Saved entries:
⟨

# steroid metabolic process

Organism: Macaca mulatta
Source: Gene Ontology annotations
Aspect: biological process
Evidence codes: IBA biological aspect of ancestor; IEA electronic annotation; ISS sequence or structural similarity

The chemical reactions and pathways involving steroids, compounds with a 1,2,cyclopentanoperhydrophenanthrene nucleus.

Genes annotated directly (5):
- CYP17A1 (cytochrome P450 family 17 subfamily A member 1): involved in, IEA; ISS
- CYP2U1 (cytochrome P450 family 2 subfamily U member 1): involved in, IBA
- CYP3A4 (cytochrome P450 3A64): involved in, IBA; IEA
- CYP3A43 (cytochrome P450 family 3 subfamily A member 43): involved in, IBA
- LOC722496 (aldo-keto reductase family 1 member C8): involved in, IBA

Genes annotated directly: involved in, IEA (18):
- AKR1D1 (aldo-keto reductase family 1 member D1)
- CYP1A1 (cytochrome P450 family 1 subfamily A member 1)
- CYP1A2 (cytochrome P450 family 1 subfamily A member 2)
- CYP1B1 (cytochrome P450 family 1 subfamily B member 1)
- CYP1D1 (cytochrome P450 family 1 subfamily D member 1)
- CYP21A2 (cytochrome P450 family 21 subfamily A member 2)
- CYP2C18 (cytochrome P450 family 2 subfamily C member 18)
- CYP39A1 (cytochrome P450 family 39 subfamily A member 1)
- CYP7B1 (cytochrome P450 family 7 subfamily B member 1)
- DHCR24 (24-dehydrocholesterol reductase)
- GBA2 (glucosylceramidase beta 2)
- LOC711440 (aldo-keto reductase family 1 member C3)
- RDH5 (retinol dehydrogenase 5)
- SRD5A1 (steroid 5 alpha-reductase 1)
- SRD5A2 (steroid 5 alpha-reductase 2)
- STARD3 (StAR related lipid transfer domain containing 3)
- SULT2A1 (sulfotransferase family 2A member 1)
- SULT2B1 (sulfotransferase family 2B member 1)

Further genes annotated to more specific terms (112):
FGF23, SPP1, SLC27A5, HSD17B12, SOAT1, CLN6, AKR1C1, LOC699486, CYP11B1, MED1, APOE, SCAP, OSBPL2, HSD17B2, LBR, DHRS9, SLC27A2, CYP19A1, TSPO, PIP4P1, HSD17B7, LCAT, CACNA1H, TBC1D25, APOB,
ARV1, SOAT2, LOC709132, G6PD, OSBPL3, IDI1, FDX1, LOC720399, UGT1A1, HSD3B1, A0A1D5Q1A9, CYP46A1, GC, HSD17B4, DHCR7, ABCB11, EBP, LOC709234, HSD17B1, ABCG1, CYP8B1, SDR42E2, EBPL, SDR42E1, HSD17B3,
CH25H, EDNRB, HSD17B10, HSD17B6, ABCA1, APOF, FDXR, CLN8, SREBF1, TM7SF2, FAXDC2, TSKU, CETP, LIPE, HSD17B8, HSD17B11, HSD11B1, LSS, CYP24A1, HSD3B2, LOC720405, ACOX2, APOA4, HSD3B7, OSBPL6,
CYP7A1, PMVK, HSD11B2, SCP2, AADAC, INSIG2, ABCA5, APOA1, CYP27B1, NSDHL, SQLE, STAR, CYP11A1, OSBPL7, APOA5, CYP11B2, ACAA1, ABCD3, UGT2A3, GBA1, RDH8, MSMO1, FDFT1, SULT1E1, HMGCR,
MVD, INSIG1, CYP27A1, OSBPL1A, HMGCS1, AKR1C2, ANGPTL3, CYP2R1, MVK, BAAT, LIPA, SC5D

Identifier: GO:0008202
Synonyms: steroid metabolism
Parent terms: is a lipid metabolic process
Child terms with annotated genes: steroid biosynthetic process (55); steroid catabolic process (17); bile acid metabolic process (24); C21-steroid hormone metabolic process (17); androgen metabolic process (18); estrogen metabolic process (23); glucocorticoid metabolic process (9); mineralocorticoid metabolic process (5); sterol metabolic process (65); vitamin D metabolic process (7); brexanolone metabolic process (2)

⟩

** DIRECTIONS **
From the records above, extract exactly and only the lines that begin at the line with "Aspect: biological process" and stop after the line with "- LOC722496 (aldo-keto".

** RESPONSE TO THIS TASK **
Aspect: biological process
Evidence codes: IBA biological aspect of ancestor; IEA electronic annotation; ISS sequence or structural similarity

The chemical reactions and pathways involving steroids, compounds with a 1,2,cyclopentanoperhydrophenanthrene nucleus.

Genes annotated directly (5):
- CYP17A1 (cytochrome P450 family 17 subfamily A member 1): involved in, IEA; ISS
- CYP2U1 (cytochrome P450 family 2 subfamily U member 1): involved in, IBA
- CYP3A4 (cytochrome P450 3A64): involved in, IBA; IEA
- CYP3A43 (cytochrome P450 family 3 subfamily A member 43): involved in, IBA
- LOC722496 (aldo-keto reductase family 1 member C8): involved in, IBA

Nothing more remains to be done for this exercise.